Picking up on another discussion elsewhere on the internet, my wife and I are thinking, it seems to us that if Jesus’ body had been unwrapped by a person or himself we would not be able to detect this easily on the shroud some 2000 years later. We have often heard that the blood soaked fibers aren’t broken as they would be if someone unwrapped and removed the body. We say this because we think that after 2000 years of rolling and folding the cloth, touching it, maybe brushing it, and holding it aloft outside and in windy cathedrals all of the outermost dried blood would have crumbled, flaked and worn away. There would be no evidence of the original removal of the cloth.
In the past, didn’t Jackson make a big deal about this? I notice that the subject isn’t even mentioned in the latest version of the Siefker and Spicer viewpoint. Has Jackson come to realize this?
That would be (I think), The Shroud: A Critical Summary of Observations, Data and Hypotheses. Version 1.3 (apparently updated online June 4, 2013)
The reader continues:
Understand this does not rule out a miraculous resurrection. It just eliminates a supposedly powerful argument for a dematerializing body. Really, how good was or is this evidence? By whom? STRURP? (sic)

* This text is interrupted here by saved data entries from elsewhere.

Candidate Homo sapiens genes, from OCR of the figure and alias matching: CTNNB1, LRP6, LRP5

Caption: WNT/β-catenin signaling and the potential role of heterotrimeric G proteins. A, the scheme presents an overview of the main players in the WNT/β-catenin pathway. In the subsequent experiments, hallmarks of this pathway serve as immunoblotting– and reporter assay–based measures of pathway activation, including P-LRP6, PS-DVL, β-catenin stabilization, β-catenin dephosphorylation, and TOPFlash activity, a luciferase-based transcriptional reporter assay for TCF/LEF activity. B, the table summarizes information about the family of heterotrimeric G proteins and their PTX sensitivity and expression in parental HEK293 cells, the ΔG7 HEK293 cells and the Gα-depleted cells, which underwent extensive genome editing to create a cell system without heterotrimeric G proteins functionally coupling to their receptors.
Paper: WNT-3A–induced β-catenin signaling does not require signaling through heterotrimeric G proteins. Carl-Fredrik Bowin, et al. J Biol Chem. 2019 Aug 2;294(31):11677-11684. PMC6682745, F1
Pathway figure: WNT/Beta-catenin signaling and the potential role of heterotrimeric G proteins
pyrimidine salvage pathway

Organisms with evidence: Arabidopsis thaliana
Source: PlantCyc 17.0

Steps:
1. uridine + H2O => D-ribofuranose + uracil (EC 3.2.2.3; URIDINE-NUCLEOSIDASE-RXN)
   enzyme: uridine nucleosidase [Arabidopsis thaliana], encoded by URH1 (AT2G36310); evidence: PMID 21235647, 19293370. Note: Uridine ribohydrolase, a critical enzyme for uridine degradation, has only been recently cloned from Arabidopsis An in vitro assay with the recombinant protein revealed that uridine is the preferred substrate CITS: [19293370]|.. xanthosine was also somewhat favored with a maximal catalytic activity only about 6-fold lower than for uridine. Inosine was hydrolyzed at a much lower rate, and adenosine was even less effective as a substrate. NSH1/URH1 can also act on methyluridine. Cytidine was not metabolized as a substrate. Arabidopsis NSH1 over-expression mutants have an increased capability to degrade imported uridine. miRNA- repressed mutants had decreased ability to degrade uridine.
   enzyme: uridine ribohydrolase [Arabidopsis thaliana], encoded by URH1 (AT2G36310); evidence: PMID 21235647, 19293370. Note: Uridine ribohydrolase, a critical enzyme for uridine degradation, has only been recently cloned from Arabidopsis An in vitro assay with the recombinant protein revealed that uridine is the preferred substrate CITS: [19293370]|.. xanthosine was also somewhat favored with a maximal catalytic activity only about 6-fold lower than for uridine. Inosine was hydrolyzed at a much lower rate, and adenosine was even less effective as a substrate. NSH1/URH1 can also act on methyluridine. Cytidine was not metabolized as a substrate. Arabidopsis NSH1 over-expression mutants have an increased capability to degrade imported uridine. miRNA- repressed mutants had decreased ability to degrade uridine.
   follows step 3
2. 5-phospho-α-D-ribose 1-pyrophosphate + uracil => pyrophosphate + UMP (EC 2.4.2.9; URACIL-PRIBOSYLTRANS-RXN)
   enzyme: uridine kinase/uracil phosphoribosyltransferase [Arabidopsis thaliana], encoded by AT5G40870; located in cytoplasm; evidence: PMID 17143579. Note: The cDNA encoding a bifunctional enzyme expressing both uridine activity (UK) and uracil phosphoribosyltransferase activity (UPRT) has been identified in Arabidopsis thaliana. The uridine kinase activity was found in the N-terminal region whereas the uracil phosphoribosyltransferase activity was located in the C-terminal region. The molecular function of UK, i.e. catalyzing the formation of uridine 5'-monophosphate (UMP) from uridine and adenine 5'-triphosphate (ATP) and UPRT, i.e. catalyzing the formation of UMP from uracil and phosphoribosyl-alpha-1-pyrophosphate (PRPP), respectively was confirmed in mutants and double mutants of E. coli. These mutants were unable to express UK and/or UPRT activities and therefore unable to use either the uracil compound equivalent 5-fluorouracil (5-FU) or the uridine compound equivalent 5-fluorouridine (5-FD). Wildtype bacteria treated with this compounds show severely retarded growth and this phentotype could be rescued from the unimpaired mutants by transgenic expressing the corresponding AtUT/UPRT1 gene from Arabidopsis thalaiana. The same results were obtained by expression of the single UT or UPRT domains from AtUT/UPTR1 in those mutants. In addition, Arabidopsis wildtype plants also show a retardation growth phenotype and a severe loss of chlorophyll after treatment with 5-FU and 5-FD whereas an Arabidopsis T-DNA insertion mutant defective in the corresponding gene (At5g40870, AtUT/UPRT1) was not impaired at all.
   enzyme: uracil phosphoribosyltransferase [Arabidopsis thaliana], encoded by AT3G53900; located in plastid; evidence: PMID 19563437. Note: Six homologous genes are predicted to encode proteins with uracil phosphoribosyltransferase (UPRT) domains in Arabidopsis thaliana. Five of the six genes are very similar to each other, and encode dual-domain proteins, with the N-terminal encoding a uridine kinase. These genes were named UKL1 through UKL5 (for UK-like). The 6th gene, UPP, encodes a mono-domain UPRT protein. Assays performed with all six genes and Escherichia coli mutants lacking the genes pyrF (responsible for the last step of the de novo pyrimidine synthesis pathway), udp (uridine phosphorylase) and upp (UPRT) tested which of these genes could enable the mutant to grow with uracil as the sole pyrimidine sourcere. The results showed clearly that only the UPP gene was able to restore such growth. Furthermore, characterization of T-DNA insertion mutants for the UPP, UKL1, UKL2 and UKL3 genes showed that the disruption of the single UPP gene is sufficient to abolish UPRT function in Arabidopsis thaliana. Thus, it is believed that the UPRT domains of the UKL1-UKL5 genes are inactive, and that UPP is the only active UPRT in Arabidopsis thaliana. Using a translational fusion between the first 125 amino acids of the UPP protein and the green fluorescent protein it was shown that the protein is targeted to plastids.
3. UMP + H2O => uridine + phosphate (EC 3.1.3.5; RXNQT-4150)
   no enzyme is linked to this step in the database
   follows step 4
4. uridine + GTP => H+ + UMP + GDP (EC 2.7.1.48; URKI-RXN)
   enzyme: uridine kinase/uracil phosphoribosyltransferase [Arabidopsis thaliana], encoded by AT5G40870; located in cytoplasm; evidence: PMID 17143579. Note: The cDNA encoding a bifunctional enzyme expressing both uridine activity (UK) and uracil phosphoribosyltransferase activity (UPRT) has been identified in Arabidopsis thaliana. The uridine kinase activity was found in the N-terminal region whereas the uracil phosphoribosyltransferase activity was located in the C-terminal region. The molecular function of UK, i.e. catalyzing the formation of uridine 5'-monophosphate (UMP) from uridine and adenine 5'-triphosphate (ATP) and UPRT, i.e. catalyzing the formation of UMP from uracil and phosphoribosyl-alpha-1-pyrophosphate (PRPP), respectively was confirmed in mutants and double mutants of E. coli. These mutants were unable to express UK and/or UPRT activities and therefore unable to use either the uracil compound equivalent 5-fluorouracil (5-FU) or the uridine compound equivalent 5-fluorouridine (5-FD). Wildtype bacteria treated with this compounds show severely retarded growth and this phentotype could be rescued from the unimpaired mutants by transgenic expressing the corresponding AtUT/UPRT1 gene from Arabidopsis thalaiana. The same results were obtained by expression of the single UT or UPRT domains from AtUT/UPTR1 in those mutants. In addition, Arabidopsis wildtype plants also show a retardation growth phenotype and a severe loss of chlorophyll after treatment with 5-FU and 5-FD whereas an Arabidopsis T-DNA insertion mutant defective in the corresponding gene (At5g40870, AtUT/UPRT1) was not impaired at all.

Genes (3): URH1, AT5G40870, AT3G53900

Identifier: PWYQT-4445
Pathway class: Pyrimidine Nucleotide Biosynthesis
Linked pathways: 5-phospho-α-D-ribose 1-pyrophosphate -> PRPP biosynthesis; UMP -> UMP biosynthesis I
References: PMID 16669783, 15820655, 14977572, 5075284, 17143579, 15806101, 14593172

Summary:
General background: Pyrimidine nucleotide are essential compounds required in a plethora of metabolic events that ensure normal growth, development and reproduction of plants [PMID 16669783]. As true for the nucleotides fabricated in the superpathway of purine nucleotides de novo biosynthesis I pyrimidines are produced in a energy consuming biosynthetic pathway (see UMP biosynthesis), hence plants have developed ways to recycle nucleosides and components in metabolic low-cost pathways such as in the pyrimidine salvage pathway (this pathway). It appears that a tight correlation exists in plants which connects pyrimidine de novo biosynthesis and salvage pathway in a coordinately regulated manner [PMID 15820655]. When cells are at rest the demand for nucleotides can be generally satisfied by reusing preformed nucleosides and bases through the corresponding salvage pathways. It has also been reported that in time of high requisition such as germination, pollen tube growth, flowering, and seed set the salvage pathway appears to be the preferred source for nucleotide production during the first few hours which only later on switches over to the de novo biosynthesis of pyrimidine nucleotides [PMID 14977572]. About the pathway: Uridine 5'-monophosphate (UMP) is the end product of the de novo biosynthesis. UMP can be recycled via two compounds involved in pyrimidine metabolism, i.e. the base uracil and the nucleoside uridine. Uracil is the only base that can be directly reused whereas pyrimidine nucleosides such as uridine and cytidine are restored to their corresponding nucleotides UMP and CMP, respectively [PMID 5075284]. The only enzyme that has been functionally characterized in the Arabidopsis pathway is the bi-functional uridine kinase/ uracil phosphoribosyltransferase (AtUK/UPRT1). The uridine kinase activity was found in the N-terminal region of the gene whereas the uracil phosphoribosyltransferase activity was located in the C-terminal region. The molecular function of UK, i.e. catalyzing the formation of uridine 5'-monophosphate (UMP) from uridine and adenine 5'-triphosphate (ATP) and UPRT, i.e. catalyzing the formation of UMP from uracil and phosphoribosyl-α-1-pyrophosphate (PRPP), respectively was confirmed in mutants and double mutants of E. coli [PMID 17143579]. It has been shown that certain enzymes involved in salvage pathways e.g. uracil phosphoribosyltransferase (UPRT) exist in small gene families in plants with the isoforms being differentially expressed either in the cytosol or plastids [PMID 15806101] [PMID 14593172]. The two other enzymes of the Arabidopsis pyrimidine salvage pathway, i.e. the pyrimidin specific 5'-nucleotidase (EC 3.1.3.5) and the uridine nucleosidase (EC 3.2.2.3) have not yet been cloned and remain to be characterized.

Interesting points. I am currently interested in the idea that some or all of the most prominent blood stains were a medieval ‘add on’. Under this theory the scourge marks might be authentic, as might the trickles of blood across the lower back, which I theorise were not produced by direct contact between body and cloth, but rather were the product of some post mortem blood flowing down fron the wrist wounds, running off rhe hups and hitting the cloth below, creating a small pool, then trickling back in towards the area of the cloth belo the middle of the lower back.
Sorry smart phone typos, ‘rhe hups’ should read ‘the hips’
Wouldn’t the possibility of blood being added on later be precluded by the fact that it’s not whole blood but blood from exudated blood clots? And also wouldn’t the speculation that the blood probably came before the image (since there is no observed image under the blood stains) also preclude this?
For 1, lets not forget how ‘impossible’ it would be for an artist to actually add the “exceptionally detailed” blood stains to the image, when the image is almost impossible to discern from within so many feet and 2, to do so without leaving any trace of applying such, i.e. no brush strokes, directionality etc..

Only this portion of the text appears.